**TASK BRIEF:** Restrict the output to the lines below starting at the one that contains "Inhibitors (-) in Pisum" and ending at the one that contains "Subunits in Vigna", and restate them word for word, both ends included.

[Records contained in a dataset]
Data on one enzyme class from the literature (BRENDA)
Reaction: ATP + oxalate + CoA = AMP + diphosphate + oxalyl-CoA
Natural substrates and products in Arabidopsis thaliana: ATP + oxalate + CoA -> AMP + diphosphate + oxalyl-CoA [Foster 2012]; ATP + oxalate + CoA -> AMP + diphosphate + oxalyl-CoA (oxalate is the specific substrate) [Fan 2016]
Substrates and products in Arabidopsis thaliana: ATP + oxalate + CoA -> AMP + diphosphate + oxalyl-CoA (specific for oxalate) [Foster 2012]; no activity with malonate, succinate, malate, acetate, formate, lactate, glycolate, glyoxylate, and glutarate [Foster 2012]
Cofactors in Arabidopsis thaliana: ATP [Foster 2012, Fan 2016]
Metals and ions in Arabidopsis thaliana: Mg2+ (required in form of Mg-ATP) [Fan 2016]
KM in Arabidopsis thaliana: 0.149 mM for oxalate (pH 8.0, temperature not specified in the publication) [Foster 2012]; 0.04215 mM for oxalate (pH and temperature not specified in the publication) [Fan 2016]
Function in Arabidopsis thaliana: malfunction (aae3 null mutants show increased soluble and insoluble oxalate contents compared to the wild-type enzyme, loss of AAE3 interferes with seed development affecting the integrity and function of the seed coat, phenotype, overview) [Foster 2012]; metabolism (the enzyme catalyzes the first step in oxalate degradation) [Foster 2012]; physiological function (oxalyl-CoA synthetase is required for oxalate degradation, for normal seed development, and for defense against an oxalate-producing fungal pathogen, e.g. the fungus Sclerotinia sclerotiorum) [Foster 2012]; physiological function (enzyme-dependent degradation of oxalate is important for normal seed development and for defense against oxalate-producing fungal pathogens) [Fan 2016]
Localisation in Arabidopsis thaliana: cytoplasm [Foster 2012]
Source tissue in Arabidopsis thaliana: leaf [Foster 2012]
Variants in Arabidopsis thaliana: aae3-1 and aae3-2 are null mutants are deficient in oxalyl-CoA synthetase [Foster 2012]; H214A (the mutant shows strongly reduced activity compared to the wild type enzyme) [Fan 2016]; H319A (the mutant shows strongly reduced activity compared to the wild type enzyme) [Fan 2016]; K500A (the mutant shows strongly reduced activity compared to the wild type enzyme) [Fan 2016]; R409A (the mutant shows strongly reduced activity compared to the wild type enzyme) [Fan 2016]; S289A (the mutant shows strongly reduced activity compared to the wild type enzyme) [Fan 2016]
pH optimum in Arabidopsis thaliana: 8 [Foster 2012]
pH range in Arabidopsis thaliana: 5-10 (activity range, profile overview) [Foster 2012]
Crystal structure in Arabidopsis thaliana: apo, ATP-bound, as well as oxalate- and AMP-bound enzyme states, hanging drop vapor diffusion method, using [Fan 2016]
Cloning in Arabidopsis thaliana: expression of GFP-tagged enzyme in onion epidermal cell cytoplasm using the constitutive 35S promoter, and from binary construct, transfected into Agrobacterium tumefaciens, GFP-tagged enzyme is transiently expressed in Nicotiana benthamiana leaf cytoplasm [Foster 2012]
Natural substrates and products in Oryza sativa: ATP + oxalate + CoA -> AMP + diphosphate + oxalyl-CoA (the enzyme is highly specific for oxalate) [Peng 2017]
Substrates and products in Oryza sativa: no activity with malonate, succinate, malate, acetate, formate, lactate, glycolate, and glyoxylate [Peng 2017]
Cofactors in Oryza sativa: ATP [Peng 2017]
Inhibitors (-) in Oryza sativa: 1-ethyl-3-(3-dimethylaminopropyl)carbodiimide (almost complete inhibition at 5 mM) [Peng 2017]; 5,5'-dithiobis-(2-nitrobenzoic acid) (less than 10% residual activity at 0.1 mM) [Peng 2017]; N-ethylmaleimide (complete inhibition in Tris-HCl at 0.1 mM) [Peng 2017]
KM in Oryza sativa: 1.73 mM for oxalate (wild type enzyme, at pH 7.5 and 37°C) [Peng 2017]; 2.62 mM for oxalate (mutant enzyme C473G, at pH 7.5 and 37°C) [Peng 2017]; 3.82 mM for oxalate (mutant enzyme C219G, at pH 7.5 and 37°C) [Peng 2017]; 4.64 mM for oxalate (mutant enzyme C363G, at pH 7.5 and 37°C) [Peng 2017]; 44.5 mM for oxalate (mutant enzyme C454G, at pH 7.5 and 37°C) [Peng 2017]
Function in Oryza sativa: metabolism (the enzyme is involved in oxalate catabolism) [Peng 2017]
Localisation in Oryza sativa: cytosol [Peng 2017]
Source tissue in Oryza sativa: leaf epidermis [Peng 2017]
Variants in Oryza sativa: C219G (the mutant shows 5.6% activity compared to the wild type enzyme) [Peng 2017]; C287G (the mutant shows 25.4% activity compared to the wild type enzyme) [Peng 2017]; C363G (the mutant shows 7.2% activity compared to the wild type enzyme) [Peng 2017]; C454G (the mutant shows 44.5% activity compared to the wild type enzyme) [Peng 2017]; C473G (the mutant shows 42.9% activity compared to the wild type enzyme) [Peng 2017]
pH optimum in Oryza sativa: 7.5 [Peng 2017]
Cloning in Oryza sativa: expressed in Escherichia coli BL21(DE3) cells [Peng 2017]
Purification in Oryza sativa: nickel chelating affinity column chromatography [Peng 2017]
Substrates and products in Pisum sativum: ATP + oxalate + CoA -> AMP + diphosphate + oxalyl-CoA (highly specific for oxalate) [Giovanelli 1966]; CTP + oxalate + CoA -> CMP + diphosphate + oxalyl-CoA (at 15% the activity relative to ATP) [Giovanelli 1966]; GTP + oxalate + CoA -> GMP + diphosphate + oxalyl-CoA (at 6% of the activity relative to ATP) [Giovanelli 1966]; enzyme catalyzes oxalate-dependent and CoA-independent ATP-diphosphate exchange [Giovanelli 1966]; UTP + oxalate + CoA -> UMP + diphosphate + oxalyl-CoA (at 21% the activity relative to ATP) [Giovanelli 1966]
Metals and ions in Pisum sativum: Mg2+ (required) [Giovanelli 1966]
Inhibitors (-) in Pisum sativum: hydroxylamine (inhibition of ATP-diphosphate exchange) [Giovanelli 1966]; MgCl2 (high concentrations cause a marked inhibition of ATP-diphosphate exchange) [Giovanelli 1966]; NaF (slight inhibition of ATP-diphosphate exchange) [Giovanelli 1966]; oxalate (high concentrations cause a slight inhibition of ATP-diphosphate exchange) [Giovanelli 1966]; PCMB (inhibition of ATP-diphosphate exchange. Reversal of inhibition by GSH or cysteine) [Giovanelli 1966]
KM in Pisum sativum: 0.1 mM for CoA [Giovanelli 1966]; 2 mM for oxalate [Giovanelli 1966]; 4 mM for ATP [Giovanelli 1966]
Source tissue in Pisum sativum: seedling [Adsule 1977]; seed [Giovanelli 1966]
pH optimum in Pisum sativum: 7.4 (ATP-diphosphate exchange) [Giovanelli 1966]
pH range in Pisum sativum: 6.3-8.6 (6.3: about 60% of maximal activity, 8.6: about 50% of maximal activity, ATP-diphosphate exchange) [Giovanelli 1966]
Natural substrates and products in Vigna umbellata: ATP + oxalate + CoA -> AMP + diphosphate + oxalyl-CoA (oxalate is the specific substrate) [Lou 2016]
Substrates and products in Vigna umbellata: no activity with malonate, succinate, malate, formate, acetate, lactate, glycolate, and glutarate [Lou 2016]
Cofactors in Vigna umbellata: ATP [Lou 2016]
KM in Vigna umbellata: 0.121 mM for oxalate (at pH 4.5 and 25°C) [Lou 2016]
Function in Vigna umbellata: physiological function (the enzyme is involved in aluminum tolerance) [Lou 2016]
Expression in Vigna umbellata: up-regulated (exogenous application of oxalate results in enzyme expression induction. Enzyme expression in rice bean root tips is enhanced greatly by aluminium stress (0.025-0.05 mM)) [Lou 2016]
Localisation in Vigna umbellata: cytoplasm [Lou 2016]; nucleus [Lou 2016]; soluble [Lou 2016]
Source tissue in Vigna umbellata: root (root tip) [Lou 2016]
Subunits in Vigna umbellata: x * 65000, SDS-PAGE [Lou 2016]
Purification in Vigna umbellata: HisTrap column chromatography [Lou 2016]
Natural substrates and products in Saccharomyces cerevisiae: ATP + oxalate + CoA -> AMP + diphosphate + oxalyl-CoA [Foster 2014]
Cofactors in Saccharomyces cerevisiae: ATP [Foster 2014]
KM in Saccharomyces cerevisiae: Michaelis-Menten kinetics [Foster 2014]; 0.02 mM for oxalate (pH 7.5, temperature not specified in the publication) [Foster 2014]
Function in Saccharomyces cerevisiae: malfunction (a Scaae3 deletion mutant strain shows highly reduced oxalate degradation activity decreasing recovery from exposure to oxalate, e.g. by exposure to oxalate-secreting microbes, and to oxidative stress, e.g. by H2O2) [Foster 2014]; physiological function (the enzyme catalyzes the first step in a pathway of oxalate degradation to protect the cell against the harmful effects of oxalate derived from an endogenous process or an environmental source) [Foster 2014]
Expression in Saccharomyces cerevisiae: up-regulated (oxalate induced the enzyme, quantitative RT-PCR reveals that ScAAE3 transcript levels are induced within min of exposure peaking at about 1 h before declining back to steady state levels) [Foster 2014]
pH optimum in Saccharomyces cerevisiae: 7.5 [Foster 2014]
pH range in Saccharomyces cerevisiae: 6-10 (activity range, profile overview) [Foster 2014]
Cloning in Saccharomyces cerevisiae: gene YBR222C, expression of His-tagged enzyme in Escherichia coli strain BLR(DE3) [Foster 2014]
Purification in Saccharomyces cerevisiae: recombinant His-tagged enzyme from Escherichia coli strain BLR(DE3) by nickel affinity chromatography to over 90% purity [Foster 2014]
Natural substrates and products in Medicago truncatula: ATP + oxalate + CoA -> AMP + diphosphate + oxalyl-CoA [Foster 2016]
Cofactors in Medicago truncatula: ATP [Foster 2016]
KM in Medicago truncatula: 0.081 mM for oxalate (at pH 8.0, temperature not specified in the publication) [Foster 2016]
Function in Medicago truncatula: malfunction (reduction of enzyme expression increases susceptibility of Medicago truncatula to the oxalate-secreting fungal pathogen Sclerotinia sclerotiorum and results in the accumulation of druse crystals of calcium oxalate) [Foster 2016]
Localisation in Medicago truncatula: cytosol [Foster 2016]
Source tissue in Medicago truncatula: leaf [Foster 2016]
Subunits in Medicago truncatula: x * 50000, SDS-PAGE [Foster 2016]
pH optimum in Medicago truncatula: 8 [Foster 2016]
Cloning in Medicago truncatula: expressed in Escherichia coli BLR(DE3) cells and Nicotiana tabacum leaves [Foster 2016]
Purification in Medicago truncatula: Ni-NTA column chromatography and Sephadex G-25 gel filtration [Foster 2016]
Natural substrates and products in Lathyrus sativus: ATP + oxalate + CoA -> ? (key enzyme in the biosynthesis of beta-oxalyl amino alanine) [Sehgal 1992]
Substrates and products in Lathyrus sativus: ATP + oxalate + CoA -> AMP + diphosphate + oxalyl-CoA [Sehgal 1992]
Metals and ions in Lathyrus sativus: Mg2+ (required) [Sehgal 1992]
Source tissue in Lathyrus sativus: seedling [Adsule 1977]; seedling (three days old) [Sehgal 1992]
Purification in Lathyrus sativus: 3 enzyme forms: OCS-1, OCS-2 and OCS-3 [Sehgal 1992]
Natural substrates and products in Lathyrus sativus P-24: ATP + oxalate + CoA -> ? (key enzyme in the biosynthesis of beta-oxalyl amino alanine) [Sehgal 1992]
Substrates and products in Lathyrus sativus P-24: ATP + oxalate + CoA -> AMP + diphosphate + oxalyl-CoA [Sehgal 1992]
Source tissue in Cajanus indicus / Glycine max / Vigna radiata var. radiata / Vigna unguiculata subsp. unguiculata: seedling [Adsule 1977]
Source tissue in Cicer arietinum: seedling [Adsule 1977]
Source tissue in Lens sp.: seedling [Adsule 1977]
Source tissue in Lupinus sp. / Pumpkin / Triticum aestivum: seed [Giovanelli 1966]
Natural substrates and products in Saccharomyces cerevisiae BY4741: ATP + oxalate + CoA -> AMP + diphosphate + oxalyl-CoA [Foster 2014]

**EXERCISE SOLUTION:**
Inhibitors (-) in Pisum sativum: hydroxylamine (inhibition of ATP-diphosphate exchange) [Giovanelli 1966]; MgCl2 (high concentrations cause a marked inhibition of ATP-diphosphate exchange) [Giovanelli 1966]; NaF (slight inhibition of ATP-diphosphate exchange) [Giovanelli 1966]; oxalate (high concentrations cause a slight inhibition of ATP-diphosphate exchange) [Giovanelli 1966]; PCMB (inhibition of ATP-diphosphate exchange. Reversal of inhibition by GSH or cysteine) [Giovanelli 1966]
KM in Pisum sativum: 0.1 mM for CoA [Giovanelli 1966]; 2 mM for oxalate [Giovanelli 1966]; 4 mM for ATP [Giovanelli 1966]
Source tissue in Pisum sativum: seedling [Adsule 1977]; seed [Giovanelli 1966]
pH optimum in Pisum sativum: 7.4 (ATP-diphosphate exchange) [Giovanelli 1966]
pH range in Pisum sativum: 6.3-8.6 (6.3: about 60% of maximal activity, 8.6: about 50% of maximal activity, ATP-diphosphate exchange) [Giovanelli 1966]
Natural substrates and products in Vigna umbellata: ATP + oxalate + CoA -> AMP + diphosphate + oxalyl-CoA (oxalate is the specific substrate) [Lou 2016]
Substrates and products in Vigna umbellata: no activity with malonate, succinate, malate, formate, acetate, lactate, glycolate, and glutarate [Lou 2016]
Cofactors in Vigna umbellata: ATP [Lou 2016]
KM in Vigna umbellata: 0.121 mM for oxalate (at pH 4.5 and 25°C) [Lou 2016]
Function in Vigna umbellata: physiological function (the enzyme is involved in aluminum tolerance) [Lou 2016]
Expression in Vigna umbellata: up-regulated (exogenous application of oxalate results in enzyme expression induction. Enzyme expression in rice bean root tips is enhanced greatly by aluminium stress (0.025-0.05 mM)) [Lou 2016]
Localisation in Vigna umbellata: cytoplasm [Lou 2016]; nucleus [Lou 2016]; soluble [Lou 2016]
Source tissue in Vigna umbellata: root (root tip) [Lou 2016]
Subunits in Vigna umbellata: x * 65000, SDS-PAGE [Lou 2016]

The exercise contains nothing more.